10. Learned counsel appearing for the appellants contended that the dying declaration was manufactured. On perusal, it is revealed that the dying declaration was recorded by the doctor (P.W.8). Thereafter, the deceased was shifted to Nayagarh Hospital. In the intervening period, the I.O. proceeded to the spot, examined some of the witnesses and recovered the weapon of offence (Farsa). On the next day, he received information about the death of the deceased, proceeded to Nayagarh Hospital, held inquest and sent the dead body of the deceased for post-mortem examination. Thereafter, he proceeded to Nuagaon Hospital and collected 9 the injury report as well as sealed cover containing dying declaration. Thus, at the time of inquest the I.O. had no knowledge about the recording of the dying declaration. Furthermore, the dying declaration was recorded by the doctor in presence of the witnesses. P.W.8 is a disinterested witness and there is no material to discard the evidence of P.W.8. Rather he corroborated the evidence of P.W.7 and the eye witnesses. There is no contradiction in the evidence of P.Ws. 7 and 8 before whom deceased stated the names of the assailants. P.Ws. 4 and 5 clearly stated that they saw the accused persons assaulting the deceased by means of tangias. On seeing them, accused persons fled away from the spot. The deceased disclosed the names of the assailants before P.Ws. 7 and 8. A certificate has been given by the doctor that the deceased was in a fit state of mind to give the dying declaration. Therefore, there is no material to discard Ext.11, the dying declaration.

11. Learned counsel for the appellants further submitted that the mandate of the Cr.P.C. that it is the duty of the I.O. to forthwith forward the statements recorded under section 161 Cr.P.C. and other documents collected during investigation, has not been followed. But on perusal of the record it reveals that the accused persons surrendered in court. On police requisition, they were remanded to the police custody and thereafter produced before the Court. Since the accused persons/appellants were not forwarded after arrest by the police, they were taken on police remand for interrogation. After interrogation/investigation the I.O. produced them in Court. There was no occasion to produce case diary in court till production of appellants after expiry of police remand. Therefore, the contention raised by the learned counsel is not tenable in the eye of law.

12. In view of the above, there is no doubt that the appellants are the assailants of the deceased. Now, it is to be seen what offence the appellants have committed by assaulting the deceased. In the instant case, there is no evidence that the injuries were on the vital part. The doctor (P.W.8), who treated the deceased, opined that the deceased was in moribund condition due to blood loss. There is also no evidence that with a 10 view to killing the deceased, the appellants assaulted him or caused such bodily injury which was likely to cause death. Therefore, by applying the ratio decided in Karnail Singh v. State of Punjab, AIR 1977 SC 893, this Court finds the appellants guilty under Section 326, IPC.
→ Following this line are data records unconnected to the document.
RNA biosynthesis > transcriptional regulation > transcriptional repression > LEUNIG-SEUSS repressor complex
Erigeron canadensis, MapMan bin assignment (PLAZA 5.0)

Identifier: 15.5.51.6
Parent terms: is a RNA biosynthesis > transcriptional regulation > transcriptional repression
Child terms with annotated genes: RNA biosynthesis > transcriptional regulation > transcriptional repression > LEUNIG-SEUSS repressor complex > component LUG/LUH (8); RNA biosynthesis > transcriptional regulation > transcriptional repression > LEUNIG-SEUSS repressor complex > adapter component SEU/SLK (5)

RNA biosynthesis > transcriptional regulation > transcriptional repression > LEUNIG-SEUSS repressor complex > component LUG/LUH (8):
ECA248G0289, ECA247G1726, ECA248G2183, ECA234G0331, ECA248G0047, ECA248G0109, ECA246G4130, ECA233G2827

RNA biosynthesis > transcriptional regulation > transcriptional repression > LEUNIG-SEUSS repressor complex > adapter component SEU/SLK (5):
ECA232G0133 ECA247G1079 ECA232G3725 ECA238G4782 ECA233G1946
# Acarbose and validamycin biosynthesis - Corynebacterium freiburgense
KEGG pathway cfg00525
Organism: Corynebacterium freiburgense (Prokaryotes > Bacteria > Actinomycetota > Corynebacterium)
Class: Metabolism > Biosynthesis of other secondary metabolites

## Reactions
- D-Glucose 1-phosphate => dTDP-glucose. dTTP + D-Glucose 1-phosphate <=> Diphosphate + dTDP-glucose (R02328, EC 2.7.7.24). Catalysed by glucose-1-phosphate thymidylyltransferase: rmlA (CFREI_01345).
- dTDP-glucose => dTDP-4-oxo-6-deoxy-D-glucose. dTDP-glucose <=> dTDP-4-oxo-6-deoxy-D-glucose + H2O (R06513, EC 4.2.1.46). Catalysed by dTDP-glucose 4,6-dehydratase: rmlB (CFREI_01335).
Pathway: Glycosphingolipid biosynthesis - ganglio series - Cebidichthys violaceus (monkeyface prickleback)
KEGG pathway cve00604
Organism: Cebidichthys violaceus (monkeyface prickleback) (Eukaryotes > Animals > Fishes > other Teleostei)
Class: Metabolism > Glycan biosynthesis and metabolism

## Glycosphingolipid biosynthesis, ganglio series, LacCer => GT3 (module M00069, complete in this genome)
1) Lactosylceramide => GM3. CMP-N-acetylneuraminate + Lactosylceramide <=> CMP + GM3 (R05937, EC 2.4.3.9). Catalysed by lactosylceramide alpha-2,3-sialyltransferase (sialyltransferase 9): st3gal5 (137875192).
2) GM3 => GD3. CMP-N-acetylneuraminate + GM3 <=> CMP + GD3 (R05940, EC 2.4.3.8). Catalysed by alpha-N-acetylneuraminate alpha-2,8-sialyltransferase (sialyltransferase 8A): st8sia1 (137880146).
3) GD3 => GT3. CMP-N-acetylneuraminate + GD3 <=> CMP + GT3 (R05947, EC 2.4.3.8). Catalysed by alpha-N-acetyl-neuraminate alpha-2,8-sialyltransferase (sialyltransferase 8E): st8sia5 (137869349); alpha-N-acetylneuraminate alpha-2,8-sialyltransferase (sialyltransferase 8A): st8sia1.

## Further reactions
* Lactosylceramide => GA2. UDP-N-acetyl-D-galactosamine + Lactosylceramide <=> UDP + GA2 (R05938, EC 2.4.1.92). Catalysed by (N-Acetylneuraminyl)-galactosylglucosylceramide N-acetylgalactosaminyltransferase: b4galnt1b (137879584), b4galnt1a (137889692).
* GA2 => Asialo-GM1. UDP-D-galactose + GA2 <=> UDP + Asialo-GM1 (R05956, EC 2.4.1.62). Catalysed by ganglioside galactosyltransferase: b3galt4 (137886987).
* Asialo-GM1 => GM1b. CMP-N-acetylneuraminate + Asialo-GM1 <=> CMP + GM1b (R05957, EC 2.4.3.2). Catalysed by beta-galactoside alpha-2,3-sialyltransferase (sialyltransferase 4A): 137887960; beta-galactoside alpha-2,3-sialyltransferase (sialyltransferase 4B): st3gal2 (137880852).
* GM1b => GD1c. CMP-N-acetylneuraminate + GM1b <=> CMP + GD1c (R05958). Catalysed by alpha-N-acetyl-neuraminate alpha-2,8-sialyltransferase (sialyltransferase 8E): st8sia5.
* GM1b => GD1a. CMP-N-acetylneuraminate + GM1b <=> CMP + GD1a (R05959, EC 2.4.3.7). Catalysed by N-acetylgalactosaminide alpha-2,6-sialyltransferase (sialyltransferase 7C): st6galnac3 (137866124); N-acetylgalactosaminide alpha-2,6-sialyltransferase (sialyltransferase 7D): st6galnac4 (137869330); N-acetylgalactosaminide alpha-2,6-sialyltransferase (sialyltransferase 7E): st6galnac5a (137866190), st6galnac5b (137884240); N-acetylgalactosaminide alpha-2,6-sialyltransferase (sialyltransferase 7F): st6galnac6 (137869328).
* GM3 => GM2. UDP-N-acetyl-D-galactosamine + GM3 <=> UDP + GM2 (R05939, EC 2.4.1.92). Catalysed by (N-Acetylneuraminyl)-galactosylglucosylceramide N-acetylgalactosaminyltransferase: b4galnt1b, b4galnt1a.
* GM2 => GM1. UDP-D-galactose + GM2 <=> UDP + GM1 (R05941, EC 2.4.1.62). Catalysed by ganglioside galactosyltransferase: b3galt4.
* GM1 => GD1a. CMP-N-acetylneuraminate + GM1 <=> CMP + GD1a (R05942, EC 2.4.3.2). Catalysed by beta-galactoside alpha-2,3-sialyltransferase (sialyltransferase 4A): 137887960; beta-galactoside alpha-2,3-sialyltransferase (sialyltransferase 4B): st3gal2.
* GD1a => GT1a. CMP-N-acetylneuraminate + GD1a <=> CMP + GT1a (R05943, EC 2.4.3.-). Catalysed by alpha-N-acetyl-neuraminate alpha-2,8-sialyltransferase (sialyltransferase 8E): st8sia5.
* GD1a => GT1aalpha. CMP-N-acetylneuraminate + GD1a <=> CMP + GT1aalpha (R05945). Catalysed by N-acetylgalactosaminide alpha-2,6-sialyltransferase (sialyltransferase 7F): st6galnac6.
* GM1 => GM2. GM1 + H2O <=> GM2 + D-Galactose (R06010, EC 3.2.1.23). Catalysed by beta-galactosidase: glb1 (137885341).
* GM2 => GM3. GM2 + H2O <=> GM3 + N-Acetyl-D-galactosamine (R06004, EC 3.2.1.52). Catalysed by hexosaminidase: hexb (137869294), hexa (137881620).
* GD3 => GD2. UDP-N-acetyl-D-galactosamine + GD3 <=> UDP + GD2 (R05946, EC 2.4.1.92). Catalysed by (N-Acetylneuraminyl)-galactosylglucosylceramide N-acetylgalactosaminyltransferase: b4galnt1b, b4galnt1a.
* GD2 => GD1b. UDP-D-galactose + GD2 <=> UDP + GD1b (R05948, EC 2.4.1.62). Catalysed by ganglioside galactosyltransferase: b3galt4.
* GD1b => GT1b. CMP-N-acetylneuraminate + GD1b <=> CMP + GT1b (R05949, EC 2.4.3.2). Catalysed by beta-galactoside alpha-2,3-sialyltransferase (sialyltransferase 4A): 137887960; beta-galactoside alpha-2,3-sialyltransferase (sialyltransferase 4B): st3gal2.
* GT1b => GQ1b. CMP-N-acetylneuraminate + GT1b <=> CMP + GQ1b (R05950, EC 2.4.99.-). Catalysed by alpha-N-acetyl-neuraminate alpha-2,8-sialyltransferase (sialyltransferase 8E): st8sia5.
* GT1b => GQ1balpha. CMP-N-acetylneuraminate + GT1b <=> CMP + GQ1balpha (R05951). Catalysed by N-acetylgalactosaminide alpha-2,6-sialyltransferase (sialyltransferase 7F): st6galnac6.
* GT3 => GT2. UDP-N-acetyl-D-galactosamine + GT3 <=> UDP + GT2 (R05952, EC 2.4.1.92). Catalysed by (N-Acetylneuraminyl)-galactosylglucosylceramide N-acetylgalactosaminyltransferase: b4galnt1b, b4galnt1a.
* GT2 => GT1c. UDP-D-galactose + GT2 <=> UDP + GT1c (R05953, EC 2.4.1.62). Catalysed by ganglioside galactosyltransferase: b3galt4.

## Other genes on the map
* slc33a1 (137870983): MFS transporter, PAT family, solute carrier family 33 (acetyl-CoA transportor), member 1 [K03372; EC 2.3.1.-]

## Modules complete in this genome
* Glycosphingolipid biosynthesis, ganglio series, LacCer => GT3 (M00069)
# External stimuli response > pathogen > defense mechanisms > defensin activities > defensin (PDF1)

Organism: Brassica oleracea
Source: MapMan bin assignment (PLAZA 5.0)

Genes assigned to this bin (6):
- BolC2t09339H
- BolC2t09340H
- BolC2t09341H
- BolC6t38355H
- BolC6t39666H
- BolC8t49576H

Identifier: 26.9.3.2.1
Parent terms: is a External stimuli response > pathogen > defense mechanisms > defensin activities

13. In the result, the appeal is allowed in part. The judgment of the trial court convicting the appellants under section 302, IPC is set aside. Instead, the appellants are convicted under section 326 I.P.C. and sentenced to undergo rigorous imprisonment for seven years and to pay a fine of Rs.20,000/-(twenty thousand) each in default to undergo rigorous imprisonment for one year.

..............................

                                                  Pradip Mohanty, J

B.K.Patel, J.       I agree.

                                                   .............................
                                                     B.K.Patel, J.